*TASK DIRECTIONS*.
The line containing "Caption: ~7,000 proteins" marks the end; copy exactly all lines from the start of the material up to and including it.

*DATASET CONTENT*.
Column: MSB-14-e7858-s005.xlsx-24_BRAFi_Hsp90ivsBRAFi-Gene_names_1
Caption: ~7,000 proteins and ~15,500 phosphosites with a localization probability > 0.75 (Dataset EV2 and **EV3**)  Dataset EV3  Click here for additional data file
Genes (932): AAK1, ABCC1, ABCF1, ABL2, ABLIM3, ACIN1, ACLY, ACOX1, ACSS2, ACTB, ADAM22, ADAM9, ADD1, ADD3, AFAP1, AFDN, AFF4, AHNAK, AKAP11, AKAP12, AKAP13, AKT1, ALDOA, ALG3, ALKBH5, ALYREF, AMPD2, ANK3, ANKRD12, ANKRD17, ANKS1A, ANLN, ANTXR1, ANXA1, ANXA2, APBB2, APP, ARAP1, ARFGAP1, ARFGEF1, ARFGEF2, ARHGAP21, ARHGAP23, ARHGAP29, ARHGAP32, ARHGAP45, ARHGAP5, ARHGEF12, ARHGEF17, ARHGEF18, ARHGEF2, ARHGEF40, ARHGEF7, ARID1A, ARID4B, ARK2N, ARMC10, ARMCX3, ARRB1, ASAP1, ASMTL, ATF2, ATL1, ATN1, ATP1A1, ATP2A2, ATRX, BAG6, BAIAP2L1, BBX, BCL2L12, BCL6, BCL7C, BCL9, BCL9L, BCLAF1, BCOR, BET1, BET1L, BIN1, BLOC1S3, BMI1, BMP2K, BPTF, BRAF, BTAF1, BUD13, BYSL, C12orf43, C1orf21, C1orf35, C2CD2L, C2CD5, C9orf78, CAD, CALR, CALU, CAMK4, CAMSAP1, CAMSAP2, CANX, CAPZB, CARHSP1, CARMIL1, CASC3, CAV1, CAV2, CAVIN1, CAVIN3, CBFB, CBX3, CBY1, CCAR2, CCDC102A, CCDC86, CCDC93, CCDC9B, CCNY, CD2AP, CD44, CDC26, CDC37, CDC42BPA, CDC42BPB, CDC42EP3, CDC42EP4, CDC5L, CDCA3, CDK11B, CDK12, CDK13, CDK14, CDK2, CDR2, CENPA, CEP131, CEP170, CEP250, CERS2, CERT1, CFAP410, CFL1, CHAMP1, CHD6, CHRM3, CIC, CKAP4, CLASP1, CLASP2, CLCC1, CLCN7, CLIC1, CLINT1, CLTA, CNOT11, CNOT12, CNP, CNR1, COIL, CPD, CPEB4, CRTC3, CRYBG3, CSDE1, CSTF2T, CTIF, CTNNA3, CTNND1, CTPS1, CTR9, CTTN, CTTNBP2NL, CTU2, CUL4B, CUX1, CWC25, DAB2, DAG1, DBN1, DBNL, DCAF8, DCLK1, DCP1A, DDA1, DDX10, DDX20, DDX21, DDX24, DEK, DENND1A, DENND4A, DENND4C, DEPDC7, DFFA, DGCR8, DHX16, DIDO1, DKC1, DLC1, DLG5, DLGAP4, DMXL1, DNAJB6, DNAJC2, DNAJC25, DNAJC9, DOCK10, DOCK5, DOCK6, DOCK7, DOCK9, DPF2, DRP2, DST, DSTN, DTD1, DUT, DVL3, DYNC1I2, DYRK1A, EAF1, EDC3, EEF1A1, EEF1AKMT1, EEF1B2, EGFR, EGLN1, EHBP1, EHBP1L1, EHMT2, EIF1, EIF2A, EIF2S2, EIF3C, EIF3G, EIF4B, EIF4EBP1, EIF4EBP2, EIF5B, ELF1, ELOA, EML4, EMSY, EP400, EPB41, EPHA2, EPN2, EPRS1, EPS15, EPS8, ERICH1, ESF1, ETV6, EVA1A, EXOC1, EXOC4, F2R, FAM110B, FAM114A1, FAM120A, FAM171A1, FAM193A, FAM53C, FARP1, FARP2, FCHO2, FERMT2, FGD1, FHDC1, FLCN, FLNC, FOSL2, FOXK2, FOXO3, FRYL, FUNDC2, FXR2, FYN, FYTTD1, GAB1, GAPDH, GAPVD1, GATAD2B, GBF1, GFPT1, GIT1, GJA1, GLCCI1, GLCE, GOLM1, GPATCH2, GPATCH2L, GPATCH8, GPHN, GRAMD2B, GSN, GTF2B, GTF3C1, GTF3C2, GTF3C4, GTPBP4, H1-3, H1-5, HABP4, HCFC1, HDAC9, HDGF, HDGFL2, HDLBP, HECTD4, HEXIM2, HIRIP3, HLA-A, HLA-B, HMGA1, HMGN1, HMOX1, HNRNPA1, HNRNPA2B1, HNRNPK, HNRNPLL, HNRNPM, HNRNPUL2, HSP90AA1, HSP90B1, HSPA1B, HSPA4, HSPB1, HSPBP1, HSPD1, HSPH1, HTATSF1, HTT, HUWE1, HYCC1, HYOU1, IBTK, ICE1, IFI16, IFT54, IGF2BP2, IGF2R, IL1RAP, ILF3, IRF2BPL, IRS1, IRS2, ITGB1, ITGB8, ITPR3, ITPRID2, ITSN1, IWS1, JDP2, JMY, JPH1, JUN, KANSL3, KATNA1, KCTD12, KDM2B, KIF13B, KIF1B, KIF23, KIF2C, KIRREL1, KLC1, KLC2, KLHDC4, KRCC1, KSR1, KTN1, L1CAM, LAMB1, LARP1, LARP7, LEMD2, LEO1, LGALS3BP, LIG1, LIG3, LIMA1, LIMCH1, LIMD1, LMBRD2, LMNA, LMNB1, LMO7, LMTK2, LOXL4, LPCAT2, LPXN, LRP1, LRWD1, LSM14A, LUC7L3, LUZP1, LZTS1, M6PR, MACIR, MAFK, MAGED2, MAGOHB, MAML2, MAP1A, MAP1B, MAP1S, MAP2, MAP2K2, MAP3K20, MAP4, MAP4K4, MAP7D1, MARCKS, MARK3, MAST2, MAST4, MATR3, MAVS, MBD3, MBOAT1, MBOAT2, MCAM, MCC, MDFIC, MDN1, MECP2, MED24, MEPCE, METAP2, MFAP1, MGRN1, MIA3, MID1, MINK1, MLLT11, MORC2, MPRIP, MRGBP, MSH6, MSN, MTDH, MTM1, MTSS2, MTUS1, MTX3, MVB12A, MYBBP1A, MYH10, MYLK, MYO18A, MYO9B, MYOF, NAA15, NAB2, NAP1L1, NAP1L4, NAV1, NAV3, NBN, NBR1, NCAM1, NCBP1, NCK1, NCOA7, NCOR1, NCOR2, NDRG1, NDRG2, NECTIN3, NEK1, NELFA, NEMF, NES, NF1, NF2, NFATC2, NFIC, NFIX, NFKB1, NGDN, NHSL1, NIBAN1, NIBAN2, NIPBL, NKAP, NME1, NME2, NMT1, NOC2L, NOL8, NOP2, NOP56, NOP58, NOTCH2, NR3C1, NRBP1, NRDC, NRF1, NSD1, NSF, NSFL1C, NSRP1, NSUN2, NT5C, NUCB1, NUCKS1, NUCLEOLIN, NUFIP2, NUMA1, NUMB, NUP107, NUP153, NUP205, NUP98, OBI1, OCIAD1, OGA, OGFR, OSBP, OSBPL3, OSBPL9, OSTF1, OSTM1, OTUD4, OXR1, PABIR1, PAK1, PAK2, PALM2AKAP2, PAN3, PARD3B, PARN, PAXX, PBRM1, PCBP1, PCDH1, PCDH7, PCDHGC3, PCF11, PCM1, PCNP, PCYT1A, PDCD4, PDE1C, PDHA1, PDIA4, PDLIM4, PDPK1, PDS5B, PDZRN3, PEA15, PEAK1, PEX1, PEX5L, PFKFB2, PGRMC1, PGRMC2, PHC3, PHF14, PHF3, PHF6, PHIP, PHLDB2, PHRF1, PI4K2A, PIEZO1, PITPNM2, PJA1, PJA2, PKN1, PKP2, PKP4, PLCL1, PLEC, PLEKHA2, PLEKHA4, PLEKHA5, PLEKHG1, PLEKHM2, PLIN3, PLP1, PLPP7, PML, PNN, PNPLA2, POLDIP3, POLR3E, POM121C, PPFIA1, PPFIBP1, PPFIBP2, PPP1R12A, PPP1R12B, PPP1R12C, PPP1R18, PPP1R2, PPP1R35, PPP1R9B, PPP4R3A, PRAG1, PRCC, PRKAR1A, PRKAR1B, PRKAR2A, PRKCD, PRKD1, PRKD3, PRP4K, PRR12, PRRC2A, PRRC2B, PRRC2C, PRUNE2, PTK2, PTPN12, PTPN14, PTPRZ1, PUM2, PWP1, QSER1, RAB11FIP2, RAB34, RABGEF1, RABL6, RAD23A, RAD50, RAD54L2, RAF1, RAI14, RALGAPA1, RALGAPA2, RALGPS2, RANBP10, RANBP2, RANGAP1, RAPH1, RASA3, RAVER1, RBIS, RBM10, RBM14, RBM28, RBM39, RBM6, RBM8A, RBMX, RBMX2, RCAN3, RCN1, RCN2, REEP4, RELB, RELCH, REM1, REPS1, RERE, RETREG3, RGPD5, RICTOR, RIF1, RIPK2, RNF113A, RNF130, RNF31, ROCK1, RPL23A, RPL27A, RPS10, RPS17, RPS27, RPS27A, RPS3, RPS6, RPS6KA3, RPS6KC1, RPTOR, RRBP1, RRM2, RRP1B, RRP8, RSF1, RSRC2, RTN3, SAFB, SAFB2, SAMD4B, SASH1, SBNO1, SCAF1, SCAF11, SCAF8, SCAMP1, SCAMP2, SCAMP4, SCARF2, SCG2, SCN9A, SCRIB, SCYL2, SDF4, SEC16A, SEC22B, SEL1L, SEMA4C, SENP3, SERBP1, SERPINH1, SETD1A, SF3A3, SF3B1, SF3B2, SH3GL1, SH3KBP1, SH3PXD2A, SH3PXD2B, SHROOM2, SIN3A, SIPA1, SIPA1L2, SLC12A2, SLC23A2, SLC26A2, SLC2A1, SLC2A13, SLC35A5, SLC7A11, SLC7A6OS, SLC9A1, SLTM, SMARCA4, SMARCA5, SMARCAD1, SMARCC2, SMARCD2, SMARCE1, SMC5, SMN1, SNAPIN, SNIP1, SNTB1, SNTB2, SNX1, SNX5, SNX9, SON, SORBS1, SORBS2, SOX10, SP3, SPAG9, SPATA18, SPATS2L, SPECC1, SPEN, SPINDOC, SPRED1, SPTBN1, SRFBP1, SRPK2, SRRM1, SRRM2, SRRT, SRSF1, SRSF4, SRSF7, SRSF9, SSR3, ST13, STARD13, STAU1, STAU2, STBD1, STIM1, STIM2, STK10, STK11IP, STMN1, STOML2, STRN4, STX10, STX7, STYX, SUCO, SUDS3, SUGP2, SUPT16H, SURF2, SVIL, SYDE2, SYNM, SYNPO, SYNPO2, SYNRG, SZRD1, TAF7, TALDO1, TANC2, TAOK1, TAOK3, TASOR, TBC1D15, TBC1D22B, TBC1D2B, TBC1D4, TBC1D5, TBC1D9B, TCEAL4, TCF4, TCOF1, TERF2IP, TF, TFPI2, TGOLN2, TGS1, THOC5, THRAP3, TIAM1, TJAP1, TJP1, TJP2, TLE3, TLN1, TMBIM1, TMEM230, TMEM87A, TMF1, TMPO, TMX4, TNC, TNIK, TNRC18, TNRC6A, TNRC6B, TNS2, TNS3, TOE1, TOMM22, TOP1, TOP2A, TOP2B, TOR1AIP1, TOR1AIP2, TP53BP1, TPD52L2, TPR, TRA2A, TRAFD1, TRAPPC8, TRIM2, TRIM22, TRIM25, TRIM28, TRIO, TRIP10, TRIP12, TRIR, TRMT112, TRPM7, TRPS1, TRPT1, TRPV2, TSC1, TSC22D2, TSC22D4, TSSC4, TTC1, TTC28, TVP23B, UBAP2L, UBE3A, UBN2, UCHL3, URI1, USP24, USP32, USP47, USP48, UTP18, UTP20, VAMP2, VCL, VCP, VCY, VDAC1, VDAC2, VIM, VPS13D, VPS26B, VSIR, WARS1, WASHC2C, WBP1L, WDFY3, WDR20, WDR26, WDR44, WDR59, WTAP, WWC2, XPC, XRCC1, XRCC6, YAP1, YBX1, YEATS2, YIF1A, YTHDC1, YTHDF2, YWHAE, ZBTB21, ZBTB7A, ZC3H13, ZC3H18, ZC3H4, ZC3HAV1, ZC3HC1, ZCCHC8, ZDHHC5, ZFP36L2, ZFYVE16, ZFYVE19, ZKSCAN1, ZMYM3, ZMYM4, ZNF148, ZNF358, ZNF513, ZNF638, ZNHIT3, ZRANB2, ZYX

*ANSWER SECTION*.
Column: MSB-14-e7858-s005.xlsx-24_BRAFi_Hsp90ivsBRAFi-Gene_names_1
Caption: ~7,000 proteins and ~15,500 phosphosites with a localization probability > 0.75 (Dataset EV2 and **EV3**)  Dataset EV3  Click here for additional data file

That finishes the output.